THE RECORDS: Begin

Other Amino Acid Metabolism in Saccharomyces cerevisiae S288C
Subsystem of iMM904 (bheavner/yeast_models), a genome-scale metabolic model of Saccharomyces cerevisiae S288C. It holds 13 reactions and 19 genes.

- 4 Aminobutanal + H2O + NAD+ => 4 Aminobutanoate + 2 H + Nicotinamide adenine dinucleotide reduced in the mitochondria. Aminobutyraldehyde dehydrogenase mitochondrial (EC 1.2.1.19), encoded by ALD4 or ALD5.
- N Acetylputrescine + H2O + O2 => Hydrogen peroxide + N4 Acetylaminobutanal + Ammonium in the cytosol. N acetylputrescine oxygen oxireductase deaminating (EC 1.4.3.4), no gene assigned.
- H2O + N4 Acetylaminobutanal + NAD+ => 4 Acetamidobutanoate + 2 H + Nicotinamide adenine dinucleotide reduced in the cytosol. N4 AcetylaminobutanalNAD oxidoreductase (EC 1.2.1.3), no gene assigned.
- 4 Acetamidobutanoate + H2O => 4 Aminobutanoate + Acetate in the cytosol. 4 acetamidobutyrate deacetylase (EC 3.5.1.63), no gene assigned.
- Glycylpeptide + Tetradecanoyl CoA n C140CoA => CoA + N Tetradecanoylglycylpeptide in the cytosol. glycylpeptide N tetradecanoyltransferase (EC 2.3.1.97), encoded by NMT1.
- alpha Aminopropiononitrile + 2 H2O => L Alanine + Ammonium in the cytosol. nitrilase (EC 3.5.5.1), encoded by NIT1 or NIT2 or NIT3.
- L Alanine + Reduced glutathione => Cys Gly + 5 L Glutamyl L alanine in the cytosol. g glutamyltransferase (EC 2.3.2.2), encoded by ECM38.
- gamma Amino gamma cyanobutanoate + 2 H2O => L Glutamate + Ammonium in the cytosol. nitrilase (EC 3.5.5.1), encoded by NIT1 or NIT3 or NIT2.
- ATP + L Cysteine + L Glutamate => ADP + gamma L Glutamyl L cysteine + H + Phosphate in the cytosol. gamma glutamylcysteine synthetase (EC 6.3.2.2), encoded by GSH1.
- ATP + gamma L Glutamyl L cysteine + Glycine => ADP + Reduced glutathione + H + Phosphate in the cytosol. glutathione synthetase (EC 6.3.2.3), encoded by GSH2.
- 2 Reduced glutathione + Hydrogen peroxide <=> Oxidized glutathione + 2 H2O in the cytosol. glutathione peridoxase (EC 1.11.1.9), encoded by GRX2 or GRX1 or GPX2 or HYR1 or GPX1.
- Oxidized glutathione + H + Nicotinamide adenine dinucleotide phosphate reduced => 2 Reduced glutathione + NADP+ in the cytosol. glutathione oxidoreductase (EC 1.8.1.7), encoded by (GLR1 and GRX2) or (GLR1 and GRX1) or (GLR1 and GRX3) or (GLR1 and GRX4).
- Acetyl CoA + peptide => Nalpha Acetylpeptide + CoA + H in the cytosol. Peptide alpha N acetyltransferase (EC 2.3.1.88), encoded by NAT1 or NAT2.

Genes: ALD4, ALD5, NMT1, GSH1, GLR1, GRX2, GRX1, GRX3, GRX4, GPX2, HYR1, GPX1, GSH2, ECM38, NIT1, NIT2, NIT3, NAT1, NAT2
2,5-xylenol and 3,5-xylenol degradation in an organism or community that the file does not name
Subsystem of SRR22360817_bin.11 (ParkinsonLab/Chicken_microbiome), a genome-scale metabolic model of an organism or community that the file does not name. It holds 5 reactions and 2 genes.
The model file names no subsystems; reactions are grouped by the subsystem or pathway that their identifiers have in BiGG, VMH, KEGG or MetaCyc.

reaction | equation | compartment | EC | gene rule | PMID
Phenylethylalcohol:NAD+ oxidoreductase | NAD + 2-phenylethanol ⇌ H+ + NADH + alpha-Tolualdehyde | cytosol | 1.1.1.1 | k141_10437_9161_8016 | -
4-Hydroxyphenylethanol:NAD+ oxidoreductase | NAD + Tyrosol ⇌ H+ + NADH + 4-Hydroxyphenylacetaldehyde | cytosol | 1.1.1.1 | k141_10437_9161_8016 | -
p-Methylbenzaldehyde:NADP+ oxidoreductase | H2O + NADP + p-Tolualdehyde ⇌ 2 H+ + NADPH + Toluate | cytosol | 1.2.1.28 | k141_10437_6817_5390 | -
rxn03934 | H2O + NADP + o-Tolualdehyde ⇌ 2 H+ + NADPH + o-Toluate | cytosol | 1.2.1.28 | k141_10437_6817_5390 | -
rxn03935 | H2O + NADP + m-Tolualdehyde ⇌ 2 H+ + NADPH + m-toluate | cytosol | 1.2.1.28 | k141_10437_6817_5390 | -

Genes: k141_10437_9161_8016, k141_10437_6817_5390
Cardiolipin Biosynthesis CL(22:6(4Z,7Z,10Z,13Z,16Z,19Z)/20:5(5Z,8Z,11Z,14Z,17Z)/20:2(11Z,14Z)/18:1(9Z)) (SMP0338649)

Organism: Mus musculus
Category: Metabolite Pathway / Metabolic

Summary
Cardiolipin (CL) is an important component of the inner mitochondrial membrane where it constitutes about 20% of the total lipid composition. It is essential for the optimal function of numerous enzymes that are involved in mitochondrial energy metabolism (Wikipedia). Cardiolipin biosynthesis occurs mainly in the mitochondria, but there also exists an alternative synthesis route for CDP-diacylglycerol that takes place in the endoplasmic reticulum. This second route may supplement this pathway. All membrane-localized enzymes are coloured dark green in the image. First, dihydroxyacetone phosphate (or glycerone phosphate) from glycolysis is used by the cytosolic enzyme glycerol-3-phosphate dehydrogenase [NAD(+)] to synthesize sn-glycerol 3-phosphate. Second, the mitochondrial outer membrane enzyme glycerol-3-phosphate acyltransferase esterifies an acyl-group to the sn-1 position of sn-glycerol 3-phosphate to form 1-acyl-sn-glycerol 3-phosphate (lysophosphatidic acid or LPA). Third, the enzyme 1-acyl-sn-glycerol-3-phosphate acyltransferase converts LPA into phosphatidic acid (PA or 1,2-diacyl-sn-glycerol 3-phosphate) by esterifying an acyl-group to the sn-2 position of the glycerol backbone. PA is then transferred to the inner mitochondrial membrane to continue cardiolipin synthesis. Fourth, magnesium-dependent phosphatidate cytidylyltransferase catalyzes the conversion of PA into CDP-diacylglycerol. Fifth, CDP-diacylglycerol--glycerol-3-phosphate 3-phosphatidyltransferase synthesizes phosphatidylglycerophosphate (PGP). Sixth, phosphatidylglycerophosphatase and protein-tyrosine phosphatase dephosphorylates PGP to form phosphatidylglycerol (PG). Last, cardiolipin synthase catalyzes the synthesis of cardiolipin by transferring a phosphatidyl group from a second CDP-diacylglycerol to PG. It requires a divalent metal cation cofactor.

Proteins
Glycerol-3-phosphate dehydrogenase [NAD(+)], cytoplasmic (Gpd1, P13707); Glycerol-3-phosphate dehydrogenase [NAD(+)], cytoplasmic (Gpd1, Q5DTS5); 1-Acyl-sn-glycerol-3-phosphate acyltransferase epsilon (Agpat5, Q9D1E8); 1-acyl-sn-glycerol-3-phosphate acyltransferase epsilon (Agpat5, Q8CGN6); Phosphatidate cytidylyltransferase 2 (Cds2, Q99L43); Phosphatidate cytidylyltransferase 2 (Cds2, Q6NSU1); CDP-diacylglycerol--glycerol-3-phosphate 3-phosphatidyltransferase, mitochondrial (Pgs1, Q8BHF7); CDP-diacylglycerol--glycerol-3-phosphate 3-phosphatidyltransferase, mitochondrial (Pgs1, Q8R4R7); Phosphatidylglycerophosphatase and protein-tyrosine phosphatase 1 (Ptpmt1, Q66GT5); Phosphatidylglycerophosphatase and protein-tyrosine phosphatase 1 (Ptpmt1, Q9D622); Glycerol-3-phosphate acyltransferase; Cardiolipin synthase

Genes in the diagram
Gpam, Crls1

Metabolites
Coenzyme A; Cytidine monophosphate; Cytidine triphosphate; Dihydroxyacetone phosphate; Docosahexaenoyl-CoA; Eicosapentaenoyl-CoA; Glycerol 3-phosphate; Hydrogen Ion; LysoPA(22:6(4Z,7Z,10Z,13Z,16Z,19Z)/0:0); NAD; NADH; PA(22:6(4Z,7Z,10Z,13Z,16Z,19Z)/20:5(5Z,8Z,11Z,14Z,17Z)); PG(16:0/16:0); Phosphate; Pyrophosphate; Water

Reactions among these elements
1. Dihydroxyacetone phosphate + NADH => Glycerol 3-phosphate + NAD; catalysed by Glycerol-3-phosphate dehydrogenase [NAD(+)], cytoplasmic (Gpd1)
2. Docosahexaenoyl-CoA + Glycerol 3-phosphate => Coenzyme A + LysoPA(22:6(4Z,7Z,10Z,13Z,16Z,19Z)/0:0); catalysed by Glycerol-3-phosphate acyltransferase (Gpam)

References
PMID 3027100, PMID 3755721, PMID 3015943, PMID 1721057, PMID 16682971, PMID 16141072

THE RECORDS: End

Every line that includes "cerevisiae" must be copied from the material above.

- TASK RESULT:
Other Amino Acid Metabolism in Saccharomyces cerevisiae S288C
Subsystem of iMM904 (bheavner/yeast_models), a genome-scale metabolic model of Saccharomyces cerevisiae S288C. It holds 13 reactions and 19 genes.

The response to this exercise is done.